The landscape of software attacks is both evolving and growing, as an ever wider variety and quantity of advanced malware is developed and released. It’s no longer enough for security solutions to track the signatures of known malware and their derivatives. Today, they must identify previously unrecognized vulnerabilities – so-called Zero Days – and proactively protect against malware that causes them, without ever having encountered that malware before.
In HP’s Bristol-based Security Lab, the team is using statistical and behavioral analysis techniques to study and detect malware.
“By doing advanced analytics and detection research, we can find malware that can’t be identified through conventional methodologies,” says Jonathan Griffin, senior researcher in the Lab.
To inform their strategies, HP’s researchers need to keep abreast of malware state-of-the-art and have therefore created a dedicated malware lab to support that approach.
“Malware labs are isolated, protected environments that let us investigate how a particular piece of malicious software carries out its attack,” explains Simon Shiu, Head of Security Research for HP Labs. “They let us capture and experiment with the malicious software with no danger of accidentally infecting our own network or anyone else.”
HP’s malware lab helps its researchers both understand their adversaries and test techniques for detecting, mitigating, and recovering from real world attacks. “Having a lab like this allows us to test how robust what we are doing really is from an overall, architectural point of view,” Shiu explains.
There’s a useful analogy here with laboratories that help us understand infectious diseases, adds Griffin. “We can’t just do forensic analysis on dead samples,” he says. “We have to watch how they behave live to know what they’re doing.”
As a complement to their malware lab, the HP Labs security team is also developing techniques to simulate malware and the behaviors they typically exhibit.
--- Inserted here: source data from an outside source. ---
- fecosterol [lipid particle] -> fecosterol [endoplasmic reticulum membrane]. fecosterol transport, ER membrane-lipid particle (reversible), no gene assigned.
- fecosterol [endoplasmic reticulum membrane] -> fecosterol [lipid particle]. fecosterol transport, ER membrane-lipid particle, no gene assigned.
- fecosterol [endoplasmic reticulum membrane] -> fecosterol [cytoplasm]. fecosterol transport, cytoplasm-ER membrane (reversible), no gene assigned.
- fecosterol [cytoplasm] -> fecosterol [endoplasmic reticulum membrane]. fecosterol transport, cytoplasm-ER membrane, no gene assigned.
- fecosterol [cytoplasm] -> fecosterol [extracellular]. fecosterol transport (reversible), encoded by PDR11 or AUS1.
- fecosterol [extracellular] -> fecosterol [cytoplasm]. fecosterol transport, encoded by PDR11 or AUS1.
- fecosterol [cytoplasm] -> fecosterol [cell envelope]. fecosterol transport (reversible), encoded by PDR11 or AUS1.
- fecosterol [cell envelope] -> fecosterol [cytoplasm]. fecosterol transport, encoded by PDR11 or AUS1.
- H2O + fecosteryl oleate -> fecosterol + H+ + oleate in the lipid particle. fecosteryl ester hydrolase (18:1), lipid particle (EC 3.1.1.13), encoded by YEH1.
- H2O + lanosteryl palmitoleate -> H+ + palmitoleate + lanosterol in the lipid particle. lanosteryl ester hydrolase (16:1), lipid particle (EC 3.1.1.13), encoded by YEH1.
- lanosterol [lipid particle] -> lanosterol [endoplasmic reticulum membrane]. lanosterol transport, ER membrane-lipid particle (reversible), no gene assigned.
- lanosterol [endoplasmic reticulum membrane] -> lanosterol [lipid particle]. lanosterol transport, ER membrane-lipid particle, no gene assigned.
- lanosterol [endoplasmic reticulum membrane] -> lanosterol [cytoplasm]. lanosterol transport, cytoplasm-ER membrane (reversible), no gene assigned.
- lanosterol [cytoplasm] -> lanosterol [endoplasmic reticulum membrane]. lanosterol transport, cytoplasm-ER membrane, no gene assigned.
- lanosterol [cytoplasm] -> lanosterol [extracellular]. lanosterol transport (reversible), encoded by PDR11 or AUS1.
- lanosterol [extracellular] -> lanosterol [cytoplasm]. lanosterol transport, encoded by PDR11 or AUS1.
- H2O + lanosteryl oleate -> H+ + oleate + lanosterol in the lipid particle. lanosteryl ester hydrolase (18:1), lipid particle (EC 3.1.1.13), encoded by YEH1.
- H2O + zymosteryl palmitoleate -> H+ + zymosterol + palmitoleate in the lipid particle. zymosteryl ester hydrolase (16:1), lipid particle (EC 3.1.1.13), encoded by YEH1.
- H2O + zymosteryl oleate -> H+ + zymosterol + oleate in the lipid particle. zymosteryl ester hydrolase (18:1), lipid particle (EC 3.1.1.13), encoded by YEH1.
- H2O + zymosteryl palmitoleate -> H+ + zymosterol + palmitoleate in the cell envelope. zymosteryl ester hydrolase (16:1), cell envelope (EC 3.1.1.13), encoded by YEH2.
- H2O + zymosteryl oleate -> H+ + zymosterol + oleate in the cell envelope. zymosteryl ester hydrolase (18:1), cell envelope (EC 3.1.1.13), encoded by YEH2.
- (R)-mevalonate [extracellular] -> (R)-mevalonate [cytoplasm]. (R)-mevalonate transport, no gene assigned.
- (R)-mevalonate [cytoplasm] -> (R)-mevalonate [extracellular]. (R)-mevalonate transport (reversible), no gene assigned.
- (R,R)-2,3-butanediol [cytoplasm] -> (R,R)-2,3-butanediol [extracellular]. (R,R)-butanediol transport, no gene assigned.
- (R,R)-2,3-butanediol [extracellular] -> (R,R)-2,3-butanediol [cytoplasm]. (R,R)-butanediol transport (reversible), no gene assigned.
- 5-formyltetrahydrofolic acid [extracellular] -> 5-formyltetrahydrofolic acid [cytoplasm]. 5-formyltetrahydrofolic acid transport, no gene assigned.
- 5-formyltetrahydrofolic acid + ATP + H2O -> 10-formyl-THF + ADP + H+ + phosphate in the cytoplasm. 5-formyltetrahydrofolate:10-formyltetrahydrofolate isomerase, encoded by FAU1.
- 5-formyltetrahydrofolic acid [cytoplasm] -> 5-formyltetrahydrofolic acid [extracellular]. 5-formyltetrahydrofolic acid transport (reversible), no gene assigned.
- choline [extracellular] + H+ [extracellular] -> choline [cytoplasm] + H+ [cytoplasm]. choline transport, encoded by HNM1.
- choline [cytoplasm] -> choline [extracellular]. Protein PNS1 (pH nine-sensitive protein 1), encoded by PNS1.
- choline [extracellular] -> choline [cytoplasm]. Protein PNS1 (pH nine-sensitive protein 1) (reversible), encoded by PNS1.
- choline [cytoplasm] -> choline [cell envelope]. choline transport (reversible), encoded by HNM1 or PNS1.
- choline [cell envelope] -> choline [cytoplasm]. choline transport, encoded by HNM1 or PNS1.
- CMP [mitochondrion] + CTP [cytoplasm] + H+ [cytoplasm] -> CMP [cytoplasm] + CTP [mitochondrion] + H+ [mitochondrion]. CTP transport, encoded by RIM2.
- CTP [mitochondrion] -> CTP [mitochondrial membrane]. CTP transport, mitochondrion-mitochondrial membrane, encoded by RIM2.
- CTP [mitochondrial membrane] -> CTP [mitochondrion]. CTP transport, mitochondrion-mitochondrial membrane (reversible), encoded by RIM2.
- CTP + phosphatidate -> diphosphate + H+ + CDP-diacylglycerol in the mitochondrion. CTP:phosphatidate cytidyltransferase (EC 2.7.7.41), encoded by TAM41.
- diphosphate + H+ + CDP-diacylglycerol -> CTP + phosphatidate in the mitochondrion. CTP:phosphatidate cytidyltransferase (reversible) (EC 2.7.7.41), encoded by TAM41.
- CMP [mitochondrion] + CTP [cytoplasm] + 2 H+ [cytoplasm] -> CMP [cytoplasm] + CTP [mitochondrion] + 2 H+ [mitochondrion]. CTP/CMP antiport, encoded by RIM2.
- ergosterol [extracellular] -> ergosterol [cytoplasm]. ergosterol transport, encoded by PDR11 or AUS1.
- ergosterol [cytoplasm] -> ergosterol [lipid particle]. ergosterol transport, no gene assigned.
- ergosterol [lipid particle] -> ergosterol [cytoplasm]. ergosterol transport (reversible), no gene assigned.
- ergosterol [cytoplasm] -> ergosterol [cell envelope]. ergosterol transport, encoded by PDR11 or AUS1.
- ergosterol [cell envelope] -> ergosterol [cytoplasm]. ergosterol transport, encoded by PDR11 or AUS1.
- ergosterol [cytoplasm] -> ergosterol [endoplasmic reticulum membrane]. ergosterol transport, cytoplasm-ER membrane, no gene assigned.
- ergosterol [endoplasmic reticulum membrane] -> ergosterol [cytoplasm]. ergosterol transport, cytoplasm-ER membrane (reversible), no gene assigned.
- ergosterol [cytoplasm] -> ergosterol [extracellular]. ergosterol transport (reversible), encoded by PDR11 or AUS1.
- ergosterol [cytoplasm] -> ergosterol [endoplasmic reticulum]. ergosterol transport (reversible), no gene assigned.
- ergosterol [endoplasmic reticulum] -> ergosterol [cytoplasm]. ergosterol transport, no gene assigned.
- ergosterol [endoplasmic reticulum] -> ergosterol [endoplasmic reticulum membrane]. ergosterol transport, ER-ER membrane, no gene assigned.
- ergosterol [endoplasmic reticulum membrane] -> ergosterol [endoplasmic reticulum]. ergosterol transport, ER-ER membrane (reversible), no gene assigned.
- ethanolamine [extracellular] -> ethanolamine [cytoplasm]. ethanolamine transport, encoded by HNM1.
- ethanolamine [cytoplasm] -> ethanolamine [extracellular]. ethanolamine transport (reversible), encoded by HNM1.
- folate [extracellular] -> folate [cytoplasm]. folic acid transport, no gene assigned.
- folate [cytoplasm] -> folate [extracellular]. folic acid transport (reversible), no gene assigned.
- guanine [extracellular] + H+ [extracellular] -> guanine [cytoplasm] + H+ [cytoplasm]. guanine transport, encoded by FCY2 or FCY21 or FCY22 or TPN1.
- guanine [cytoplasm] -> guanine [mitochondrion]. guanine transport, no gene assigned.
- guanine [mitochondrion] -> guanine [cytoplasm]. guanine transport (reversible), no gene assigned.
- guanine [cytoplasm] + H+ [cytoplasm] -> guanine [extracellular] + H+ [extracellular]. guanine transport (reversible), encoded by FCY2 or FCY21 or FCY22 or TPN1.
- isopentenyl diphosphate [cytoplasm] -> isopentenyl diphosphate [mitochondrion]. isopentenyl diphosphate transport, no gene assigned.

“Simulating a piece of malware allows us to easily tweak its behaviors and to mimic its evolution over time,” Shiu says. “We predict how the malware will change, and then test possible behavioral evolutions against our security techniques and see if they are still able to mitigate the danger.”
The overall process moves us towards a truly evidence-based method for assessing how useful any malware detection technique will actually be in a real world environment, Shiu argues.
It’s essential to improve how we test the efficacy of our malware detection approaches, he believes. “For any idea that we have, we need to answer: how future-proof is it? How robust is it? What assumptions do we need to make to be confident that it will be effective? That’s what our research is pushing towards.”